Second Pregnancy Update: 21 Weeks

21 Weeks!
Different pregnancy symptoms have started to emerge over the last week!

Pregnancy Symptoms
The round ligament pain seems to have eased off temporarily, though it wouldn't surprise me if it came back before too long. It may be that some of the stretches I have to do in my birthing classes are helping that out. There is some occasional lower back pain, but that too could be related to some exercises that I'm doing for the class.

I've noticed that it's getting much harder to change sleeping positions at night, because my belly feels large and heavy! This will certainly increase the further along I get in the pregnancy, since my belly is just going to keep getting bigger.

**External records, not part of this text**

Organism: Homo sapiens
Source: ChEA3, literature ChIP-seq library
Content: genes bound by the factor in one published ChIP-seq study

Putative targets (225):
ABCA9, ABCC3, ABTB3, ACSL1, ADCY8, ADGRB3, ADGRG7, ADK, ADNP, AGAP10P, AGBL1, AGT, ANK3, ANKRD20A8P, ANKRD30A, ANO10, ANXA7, ARID5B, AUTS2, B3GAT2, BABAM2, BICC1, CACNA2D3, CADPS2, CCBE1,
CCDC85A, CCNY, CDH12, CDH13, CDKAL1, CEP162, CEP170, CFTR, CLASP2, CLSTN2, CNBD1, CNIH1, CNTN1, CNTN4, CNTNAP3, COL14A1, COLQ, CPQ, CRISPLD1, CSMD3, CSPP1, CTNNA3, DAB1, DARS2, DDHD1,
DGKB, DHRSX, DNM3, DPP10, DPY19L2P2, DSE, EEF1A1, ELMO1, EPHA6, ERC2, EXD3, FAM149B1, FAT3, FBLN5, FBXO11, FER1L6, FGF12, FGF7, FGF7P2, FHIT, FREM2, FUT8, G2E3, GALNT18, GHR,
GMDS, GPHN, GRB14, GRIA1, GRIK3, GSDMC, GTF2IRD1, GUSBP2, HAO2, HHAT, HIF1A, HLF, HOATZ, HS6ST3, ICAM3, IGSF9B, IL1RAP, IMMT, JAKMIP2, JMJD1C, KAT6B, KCNB2, KCND2, KCNH1, KCNK9,
KCNMA1, KCNN3, KCTD16, KMT2C, LAMA2, LCP2, LDB2, LGR5, LIN9, LRRC9, LYPLAL1, MACROD2, MAGI2, MAL2, MAP4K5, MCU, MDGA2, MMP16, MUC16, MYLK, MYRIP, NCOA2, NEB, NELL1, NELL2,
NFE2L2, NKAIN3, NLGN1, NNT, NOTCH2, NPAS3, NPSR1, NR5A2, NRG1, NRP1, NSMCE2, NTNG1, NUBPL, NXPE1, NXPH1, OLFM2, OPCML, OR13K1P, OR5H1, OR8K3, OTUD7B, P4HA1, PARD3, PARD3B, PCDH15,
PCDH7, PCNX1, PCSK2, PDE11A, PHACTR1, PHF20L1, PI15, PLXNA4, PPP2R2B, PPP3CB, PRAMEF13, PRDM14, PRKAR2B, PRKG1, PTK2, PTN, PTPN14, PTPRD, PTPRG, PTPRR, PVT1, RBFOX1, RGPD1, RIDA, RIMS2,
RNF150, ROBO1, RPA3, RPS6KC1, RTN1, RYR3, SAMD8, SBF2, SCFD2, SCN1A, SFMBT2, SGMS1, SIK2, SLAMF1, SLC10A7, SLC16A7, SLC22A15, SLC26A7, SLC35F4, SLC38A6, SLIT3, SNAP25, SNRPN, SOCS4, SPATA16,
SRGAP2C, SRGAP3, SRPK2, SSPN, SYT14, SYT2, TAFA1, TAFA4, TBC1D5, TGFA, TIMD4, TNFRSF21, TPK1, UBR4, UGT3A1, ULK4, USH2A, VCL, VPS8, WASHC2C, WDR49, WDSUB1, XYLT1, ZNF350, ZNG1B

Experiment (factor, PMID, method, cell type, species): GBX2 23144817 CHIPSEQ PC3 HUMAN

It hasn't been a problem so far, but it takes me way longer to roll from one side to the other than I am used to. At least I have lovely baby kicks to amuse me until I find a comfortable spot!

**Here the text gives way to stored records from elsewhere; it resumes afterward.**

WDHD1 WDR1 WDR11 WDR11-DT WDR17 WDR20 WDR24 WDR37 WDR45B WDR48 WDR5 WDR53 WDR54 WDR59 WDR62 WDR70 WDR73 WDR77 WDR81 WDR82 WDR83 WDR91 WDTC1 WHAMM WIPF1
WIPF2 WIPI2 WIZ WNT10A WNT5A WNT5B WRAP53 WRN WRNIP1 WSB1 WWOX WWP1 WWP2 XKR5 XPA XPO4 XPO5 XPO6 XPO7 XPOT XRCC1 XRCC2 XRCC3 XRCC5 XTBD1
XYLT2 YAE1 YAE1-DT YAF2 YAP1 YAP1-DT YARS1 YBX1 YBX2 YDJC YEATS2 YIF1A YIPF2 YJU2B YKT6 YLPM1 YOD1 YPEL1 YPEL2 YTHDF1 YTHDF3 YWHAB YWHAE YWHAG YWHAH
YWHAQ YWHAQP5 YY1 Y_RNA Z93241.1 Z94721.1 Z99572.1 ZBED4 ZBED5 ZBED5-AS1 ZBTB1 ZBTB11 ZBTB12 ZBTB14 ZBTB18 ZBTB24 ZBTB25 ZBTB26 ZBTB34 ZBTB35 ZBTB37 ZBTB39 ZBTB44 ZBTB44-DT ZBTB45
ZBTB46 ZBTB48 ZBTB7A ZBTB7C ZC3H14 ZC3H15 ZC3H18 ZC3HAV1L ZCCHC14 ZCCHC2 ZCCHC4 ZCWPW1 ZCWPW2 ZDHHC12 ZDHHC14 ZDHHC16 ZDHHC23 ZDHHC5 ZDHHC6 ZDHHC8 ZDHHC8BP ZEB1 ZEB1-AS1 ZER1 ZFAND2B
ZFAND3 ZFAND3-DT ZFAND5 ZFAND6 ZFC3H1 ZFP1 ZFP64 ZFP69B ZFP82 ZFPL1 ZFYVE21 ZFYVE9 ZHX1 ZHX1-C8orf76 ZHX3 ZKSCAN2 ZMAT3 ZMIZ2 ZMYND10 ZMYND11 ZMYND12 ZMYND15 ZMYND19 ZNF107 ZNF12
ZNF142 ZNF143 ZNF143-AS1 ZNF174 ZNF18 ZNF184 ZNF19 ZNF212 ZNF213 ZNF213-AS1 ZNF22-AS1 ZNF23 ZNF232 ZNF232-AS1 ZNF236-DT ZNF250 ZNF26 ZNF260 ZNF276 ZNF280B ZNF280D ZNF287 ZNF3 ZNF304 ZNF316
ZNF319 ZNF32 ZNF329 ZNF331 ZNF333 ZNF337 ZNF346 ZNF354A ZNF354B ZNF354C ZNF362 ZNF384 ZNF385A ZNF395 ZNF398 ZNF410 ZNF419 ZNF420 ZNF425 ZNF436 ZNF436-AS1 ZNF438 ZNF446 ZNF467 ZNF473
ZNF483 ZNF487 ZNF500 ZNF511 ZNF511-PRAP1 ZNF512B ZNF513 ZNF514 ZNF516 ZNF516-DT ZNF517 ZNF518A ZNF518B ZNF521 ZNF524 ZNF527 ZNF554 ZNF555 ZNF558 ZNF559 ZNF559-ZNF177 ZNF574 ZNF575 ZNF579 ZNF580
ZNF581 ZNF589 ZNF592 ZNF594 ZNF594-DT ZNF606 ZNF606-AS1 ZNF609 ZNF618 ZNF623 ZNF627 ZNF639 ZNF641 ZNF644 ZNF646 ZNF652 ZNF652-AS1 ZNF655 ZNF664 ZNF668 ZNF669 ZNF672 ZNF692 ZNF692-DT ZNF696
ZNF7 ZNF70 ZNF703 ZNF710 ZNF74 ZNF746 ZNF747 ZNF747-DT ZNF76 ZNF764 ZNF768 ZNF77 ZNF771 ZNF782 ZNF783 ZNF786 ZNF821 ZNF83 ZNF839 ZNF852 ZNF860 ZNHIT3 ZNRF1 ZNRF2 ZNRF3
ZP3 ZRANB3 ZSCAN16-AS1 ZSCAN18 ZSCAN29 ZSCAN32 ZSCAN5A ZSCAN5A-AS1 ZSWIM3 ZSWIM4 ZSWIM5 ZSWIM7 ZSWIM8 ZWINT ZXDC ZYG11B ZYX ZZZ3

I also can't bend at the waist at all after eating a meal and if I stand up straight, I can't see my toes because my baby bump sticks out so far! That's not an issue for me though, because it means Baby Girl is still in there and still growing. From time to time, my belly will bump into something or press buttons accidentally. I have a feeling this will just become more common, too! Though it could be my imagination, I feel so much bigger at 21 weeks with this baby than at 23 weeks with Adelyn Jane!

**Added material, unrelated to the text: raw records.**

Structure: H2L.ap
Species: Caenorhabditis elegans
Database: Alliance of Genome Resources curated wild-type expression
Description: Posterior daughter cell of H2L.a, fuses into postembryonic large hypodermal syncytium hyp7.
Identifier: WBbt:0004644
Parent terms: is a hyp7 precursor cell

Genes expressed here (1):
- lon-3 (Cuticle collagen lon-3): (Nematoda Life Stage, in situ reporter) PMID:12019225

One more thing that is different from last week is that my skin is starting to get very tight. I don't believe it's possible to prevent stretch marks (and that whether or not you get them is based on the natural elasticity of your skin), but I've been trying to keep plenty of homemade lotion on there so I don't get itchy. If I press my fingers into my abdomen, they don't really go anywhere, so it won't surprise me if I get some stretch marks in the coming weeks! Fortunately, the thought of my skin scarring from a growing baby bump doesn't upset me in the least. I see it as a medal of honor that marks my "mom status." When I was pregnant with Addie, I didn't get any because she was born too early. Rather than having the scars as a memory of my first pregnancy it was as if the entire thing hadn't happened at all, which was way worse to me than having scarred skin. Hopefully this time I'll get those beautiful belly marks to go along with the memories of this pregnancy!

A Few Thoughts
Wednesday was the 20 week anatomy scan. During that time, the technician carefully examined Baby Girl to check on her heart, brain, kidneys, and other important organs to make sure everything was working properly. They also checked for any physical abnormalities, took measurements (which I forgot to ask about), and checked the amniotic fluid levels. Everything looked great!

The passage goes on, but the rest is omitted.